Problem details |
Only the lines below between the ones containing "OSTM1 CHL1 CCNG2" and "WDR37 SNX14 POPDC1", inclusive, are to be reproduced, each exactly as it stands.

═════ Data for review

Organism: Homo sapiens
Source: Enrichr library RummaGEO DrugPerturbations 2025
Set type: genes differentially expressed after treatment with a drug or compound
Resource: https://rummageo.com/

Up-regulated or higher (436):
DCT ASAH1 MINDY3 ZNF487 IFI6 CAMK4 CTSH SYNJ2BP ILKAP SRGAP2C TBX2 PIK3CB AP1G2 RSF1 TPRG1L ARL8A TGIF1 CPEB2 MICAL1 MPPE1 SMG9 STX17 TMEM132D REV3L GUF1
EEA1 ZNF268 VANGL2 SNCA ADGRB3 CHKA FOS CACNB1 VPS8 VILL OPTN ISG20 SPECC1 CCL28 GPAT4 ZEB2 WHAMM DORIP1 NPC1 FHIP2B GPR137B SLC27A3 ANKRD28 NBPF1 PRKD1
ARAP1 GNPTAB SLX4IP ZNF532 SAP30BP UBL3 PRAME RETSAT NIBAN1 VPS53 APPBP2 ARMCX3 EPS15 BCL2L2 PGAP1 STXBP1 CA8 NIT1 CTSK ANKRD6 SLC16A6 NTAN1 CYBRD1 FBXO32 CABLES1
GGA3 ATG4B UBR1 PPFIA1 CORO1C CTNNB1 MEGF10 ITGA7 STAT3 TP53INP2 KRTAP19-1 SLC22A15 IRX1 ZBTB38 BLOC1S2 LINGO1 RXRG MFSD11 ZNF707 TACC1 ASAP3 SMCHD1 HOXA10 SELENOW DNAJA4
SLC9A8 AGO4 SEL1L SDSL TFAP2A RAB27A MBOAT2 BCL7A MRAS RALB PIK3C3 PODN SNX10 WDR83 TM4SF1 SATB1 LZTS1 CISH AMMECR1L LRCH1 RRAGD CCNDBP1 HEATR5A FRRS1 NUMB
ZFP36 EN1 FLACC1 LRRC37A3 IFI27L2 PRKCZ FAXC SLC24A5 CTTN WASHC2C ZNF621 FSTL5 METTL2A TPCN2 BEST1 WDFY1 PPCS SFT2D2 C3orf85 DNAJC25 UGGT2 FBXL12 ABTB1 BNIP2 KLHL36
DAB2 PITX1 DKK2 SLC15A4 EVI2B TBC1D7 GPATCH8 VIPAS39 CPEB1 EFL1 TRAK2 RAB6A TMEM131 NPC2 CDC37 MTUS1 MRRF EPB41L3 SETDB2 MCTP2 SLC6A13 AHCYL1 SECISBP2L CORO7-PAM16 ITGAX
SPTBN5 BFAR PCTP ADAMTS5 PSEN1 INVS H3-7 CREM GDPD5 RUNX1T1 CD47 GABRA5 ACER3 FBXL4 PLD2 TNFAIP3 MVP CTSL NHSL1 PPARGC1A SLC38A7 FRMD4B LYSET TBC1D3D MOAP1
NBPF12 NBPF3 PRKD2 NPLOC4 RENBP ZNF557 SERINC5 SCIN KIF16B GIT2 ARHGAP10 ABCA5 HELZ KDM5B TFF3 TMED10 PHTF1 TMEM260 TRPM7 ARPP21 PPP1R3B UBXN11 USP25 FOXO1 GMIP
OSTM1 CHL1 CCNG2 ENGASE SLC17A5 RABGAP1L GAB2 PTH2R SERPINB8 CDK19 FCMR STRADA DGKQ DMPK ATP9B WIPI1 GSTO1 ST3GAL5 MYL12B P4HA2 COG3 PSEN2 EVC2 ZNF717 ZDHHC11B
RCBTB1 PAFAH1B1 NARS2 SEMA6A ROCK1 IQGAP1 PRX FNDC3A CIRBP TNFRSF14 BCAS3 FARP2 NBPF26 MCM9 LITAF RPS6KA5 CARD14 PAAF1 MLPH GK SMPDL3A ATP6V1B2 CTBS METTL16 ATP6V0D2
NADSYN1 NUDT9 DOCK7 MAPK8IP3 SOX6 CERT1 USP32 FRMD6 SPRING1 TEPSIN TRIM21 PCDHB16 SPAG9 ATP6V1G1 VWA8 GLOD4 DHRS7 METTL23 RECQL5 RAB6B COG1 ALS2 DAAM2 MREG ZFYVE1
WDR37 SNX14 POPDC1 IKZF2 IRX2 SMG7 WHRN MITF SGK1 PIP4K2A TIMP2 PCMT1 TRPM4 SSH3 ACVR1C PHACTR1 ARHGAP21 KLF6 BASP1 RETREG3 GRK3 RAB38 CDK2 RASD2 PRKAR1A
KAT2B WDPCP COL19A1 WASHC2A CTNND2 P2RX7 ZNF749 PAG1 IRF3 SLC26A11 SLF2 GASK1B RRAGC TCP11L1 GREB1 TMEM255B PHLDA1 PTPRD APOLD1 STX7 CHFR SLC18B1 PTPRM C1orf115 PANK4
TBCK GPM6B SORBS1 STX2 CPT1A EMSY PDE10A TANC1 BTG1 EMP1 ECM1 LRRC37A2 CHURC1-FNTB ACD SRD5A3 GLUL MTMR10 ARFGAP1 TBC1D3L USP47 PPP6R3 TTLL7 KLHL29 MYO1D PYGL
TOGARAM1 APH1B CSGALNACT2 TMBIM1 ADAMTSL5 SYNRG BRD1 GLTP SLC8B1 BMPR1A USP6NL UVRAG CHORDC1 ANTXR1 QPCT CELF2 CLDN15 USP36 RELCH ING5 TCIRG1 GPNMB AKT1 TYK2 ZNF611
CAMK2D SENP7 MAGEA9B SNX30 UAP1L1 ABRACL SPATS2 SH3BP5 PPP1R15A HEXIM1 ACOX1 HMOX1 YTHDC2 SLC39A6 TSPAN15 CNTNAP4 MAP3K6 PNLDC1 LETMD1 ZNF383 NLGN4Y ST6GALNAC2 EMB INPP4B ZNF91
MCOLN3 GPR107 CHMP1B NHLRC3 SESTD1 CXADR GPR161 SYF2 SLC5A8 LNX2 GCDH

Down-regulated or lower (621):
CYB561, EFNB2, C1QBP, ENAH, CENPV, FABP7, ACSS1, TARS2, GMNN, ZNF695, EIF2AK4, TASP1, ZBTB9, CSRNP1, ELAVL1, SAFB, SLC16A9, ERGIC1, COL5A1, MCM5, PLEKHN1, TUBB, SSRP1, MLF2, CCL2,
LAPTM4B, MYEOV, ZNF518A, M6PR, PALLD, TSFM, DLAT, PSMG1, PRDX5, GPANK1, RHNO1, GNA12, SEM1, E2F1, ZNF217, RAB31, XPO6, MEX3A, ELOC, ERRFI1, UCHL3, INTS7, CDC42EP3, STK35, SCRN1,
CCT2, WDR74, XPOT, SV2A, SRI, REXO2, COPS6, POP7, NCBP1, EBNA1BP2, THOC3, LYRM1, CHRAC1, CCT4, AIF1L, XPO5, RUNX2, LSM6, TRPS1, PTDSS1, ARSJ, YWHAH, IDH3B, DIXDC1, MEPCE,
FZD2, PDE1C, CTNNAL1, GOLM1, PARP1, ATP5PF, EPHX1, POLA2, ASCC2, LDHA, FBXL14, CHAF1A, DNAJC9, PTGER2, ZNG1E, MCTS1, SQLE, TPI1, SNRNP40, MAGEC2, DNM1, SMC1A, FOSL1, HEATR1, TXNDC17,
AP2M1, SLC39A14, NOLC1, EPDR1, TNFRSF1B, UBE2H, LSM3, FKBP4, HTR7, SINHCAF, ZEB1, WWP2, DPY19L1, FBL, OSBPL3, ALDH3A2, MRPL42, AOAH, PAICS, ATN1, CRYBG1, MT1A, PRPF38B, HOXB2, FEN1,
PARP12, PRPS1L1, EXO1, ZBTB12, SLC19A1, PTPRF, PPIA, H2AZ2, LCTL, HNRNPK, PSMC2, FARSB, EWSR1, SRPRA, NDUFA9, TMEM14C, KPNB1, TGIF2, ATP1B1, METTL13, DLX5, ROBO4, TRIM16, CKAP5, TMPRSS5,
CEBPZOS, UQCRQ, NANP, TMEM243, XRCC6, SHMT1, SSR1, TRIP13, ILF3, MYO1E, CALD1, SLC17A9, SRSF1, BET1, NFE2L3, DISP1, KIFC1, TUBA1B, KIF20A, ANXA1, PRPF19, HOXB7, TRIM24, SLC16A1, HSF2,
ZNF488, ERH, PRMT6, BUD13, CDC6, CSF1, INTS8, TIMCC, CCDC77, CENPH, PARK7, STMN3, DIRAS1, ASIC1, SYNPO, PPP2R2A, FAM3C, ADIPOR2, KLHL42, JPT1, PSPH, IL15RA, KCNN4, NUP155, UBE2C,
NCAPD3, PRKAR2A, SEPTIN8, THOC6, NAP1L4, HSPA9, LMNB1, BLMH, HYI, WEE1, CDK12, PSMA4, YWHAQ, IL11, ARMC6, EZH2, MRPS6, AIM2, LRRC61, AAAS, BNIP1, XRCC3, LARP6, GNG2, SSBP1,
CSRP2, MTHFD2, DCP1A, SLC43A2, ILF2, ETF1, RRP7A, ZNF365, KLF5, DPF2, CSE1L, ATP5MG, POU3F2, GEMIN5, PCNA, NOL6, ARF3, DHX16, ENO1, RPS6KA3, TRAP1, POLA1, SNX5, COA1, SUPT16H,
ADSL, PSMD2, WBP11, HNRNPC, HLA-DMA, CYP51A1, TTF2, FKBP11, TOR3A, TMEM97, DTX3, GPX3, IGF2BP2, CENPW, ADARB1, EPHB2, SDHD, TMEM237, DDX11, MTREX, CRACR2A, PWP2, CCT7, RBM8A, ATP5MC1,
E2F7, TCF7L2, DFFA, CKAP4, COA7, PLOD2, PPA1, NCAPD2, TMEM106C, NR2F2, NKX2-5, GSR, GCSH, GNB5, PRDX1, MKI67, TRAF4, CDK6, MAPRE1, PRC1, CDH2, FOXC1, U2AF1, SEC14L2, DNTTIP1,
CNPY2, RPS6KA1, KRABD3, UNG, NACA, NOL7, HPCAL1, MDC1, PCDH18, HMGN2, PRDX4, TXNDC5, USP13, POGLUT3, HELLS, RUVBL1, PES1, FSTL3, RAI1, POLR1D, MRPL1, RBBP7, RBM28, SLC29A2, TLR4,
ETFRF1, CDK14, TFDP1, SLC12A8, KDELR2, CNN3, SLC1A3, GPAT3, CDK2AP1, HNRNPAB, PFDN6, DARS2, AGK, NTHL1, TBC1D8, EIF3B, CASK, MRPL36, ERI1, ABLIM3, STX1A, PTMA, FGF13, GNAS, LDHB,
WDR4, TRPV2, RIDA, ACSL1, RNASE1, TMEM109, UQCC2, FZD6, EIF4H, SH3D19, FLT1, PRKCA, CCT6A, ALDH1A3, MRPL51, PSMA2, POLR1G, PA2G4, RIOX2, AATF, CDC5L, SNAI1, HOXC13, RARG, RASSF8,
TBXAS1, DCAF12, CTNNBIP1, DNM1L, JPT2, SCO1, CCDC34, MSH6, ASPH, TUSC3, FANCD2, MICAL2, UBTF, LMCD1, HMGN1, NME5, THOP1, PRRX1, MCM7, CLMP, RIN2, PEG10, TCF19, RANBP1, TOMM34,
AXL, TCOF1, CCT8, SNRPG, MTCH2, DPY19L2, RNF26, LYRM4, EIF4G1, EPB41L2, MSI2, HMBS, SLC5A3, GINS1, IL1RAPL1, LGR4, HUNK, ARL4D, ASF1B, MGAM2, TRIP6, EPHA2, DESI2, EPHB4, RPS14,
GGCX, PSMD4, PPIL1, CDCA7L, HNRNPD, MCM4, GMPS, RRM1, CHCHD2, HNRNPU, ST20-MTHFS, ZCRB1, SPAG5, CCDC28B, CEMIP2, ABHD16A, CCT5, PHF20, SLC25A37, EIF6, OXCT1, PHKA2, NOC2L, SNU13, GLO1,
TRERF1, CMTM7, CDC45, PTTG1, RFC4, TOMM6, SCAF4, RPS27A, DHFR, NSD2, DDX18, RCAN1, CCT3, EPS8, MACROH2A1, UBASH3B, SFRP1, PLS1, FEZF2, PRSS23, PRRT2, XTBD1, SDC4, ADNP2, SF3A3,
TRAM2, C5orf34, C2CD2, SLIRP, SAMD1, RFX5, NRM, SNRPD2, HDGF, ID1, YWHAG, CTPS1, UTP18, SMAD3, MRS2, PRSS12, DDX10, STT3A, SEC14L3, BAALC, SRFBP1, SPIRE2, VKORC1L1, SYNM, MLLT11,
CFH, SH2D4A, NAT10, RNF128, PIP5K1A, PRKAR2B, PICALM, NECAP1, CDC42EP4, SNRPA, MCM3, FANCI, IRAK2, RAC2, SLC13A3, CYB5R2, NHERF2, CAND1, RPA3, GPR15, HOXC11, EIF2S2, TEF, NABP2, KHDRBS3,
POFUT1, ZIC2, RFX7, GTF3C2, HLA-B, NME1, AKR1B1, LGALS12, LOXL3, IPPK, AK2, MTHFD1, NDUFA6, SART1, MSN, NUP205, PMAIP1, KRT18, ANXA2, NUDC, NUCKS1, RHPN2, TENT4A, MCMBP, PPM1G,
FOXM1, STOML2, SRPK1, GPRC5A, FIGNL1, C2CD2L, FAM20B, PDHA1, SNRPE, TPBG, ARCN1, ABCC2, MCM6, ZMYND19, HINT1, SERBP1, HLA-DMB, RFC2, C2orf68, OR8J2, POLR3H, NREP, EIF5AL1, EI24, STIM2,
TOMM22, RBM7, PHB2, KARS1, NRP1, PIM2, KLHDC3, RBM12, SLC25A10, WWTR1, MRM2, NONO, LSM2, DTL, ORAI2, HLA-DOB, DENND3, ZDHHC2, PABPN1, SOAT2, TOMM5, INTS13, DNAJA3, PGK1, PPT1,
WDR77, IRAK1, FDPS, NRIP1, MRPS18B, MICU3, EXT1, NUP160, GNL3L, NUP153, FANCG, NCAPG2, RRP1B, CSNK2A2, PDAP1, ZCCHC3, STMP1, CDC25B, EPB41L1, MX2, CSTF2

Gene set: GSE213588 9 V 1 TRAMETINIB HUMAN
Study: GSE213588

══════════

Output for this task |
OSTM1 CHL1 CCNG2 ENGASE SLC17A5 RABGAP1L GAB2 PTH2R SERPINB8 CDK19 FCMR STRADA DGKQ DMPK ATP9B WIPI1 GSTO1 ST3GAL5 MYL12B P4HA2 COG3 PSEN2 EVC2 ZNF717 ZDHHC11B
RCBTB1 PAFAH1B1 NARS2 SEMA6A ROCK1 IQGAP1 PRX FNDC3A CIRBP TNFRSF14 BCAS3 FARP2 NBPF26 MCM9 LITAF RPS6KA5 CARD14 PAAF1 MLPH GK SMPDL3A ATP6V1B2 CTBS METTL16 ATP6V0D2
NADSYN1 NUDT9 DOCK7 MAPK8IP3 SOX6 CERT1 USP32 FRMD6 SPRING1 TEPSIN TRIM21 PCDHB16 SPAG9 ATP6V1G1 VWA8 GLOD4 DHRS7 METTL23 RECQL5 RAB6B COG1 ALS2 DAAM2 MREG ZFYVE1
WDR37 SNX14 POPDC1 IKZF2 IRX2 SMG7 WHRN MITF SGK1 PIP4K2A TIMP2 PCMT1 TRPM4 SSH3 ACVR1C PHACTR1 ARHGAP21 KLF6 BASP1 RETREG3 GRK3 RAB38 CDK2 RASD2 PRKAR1A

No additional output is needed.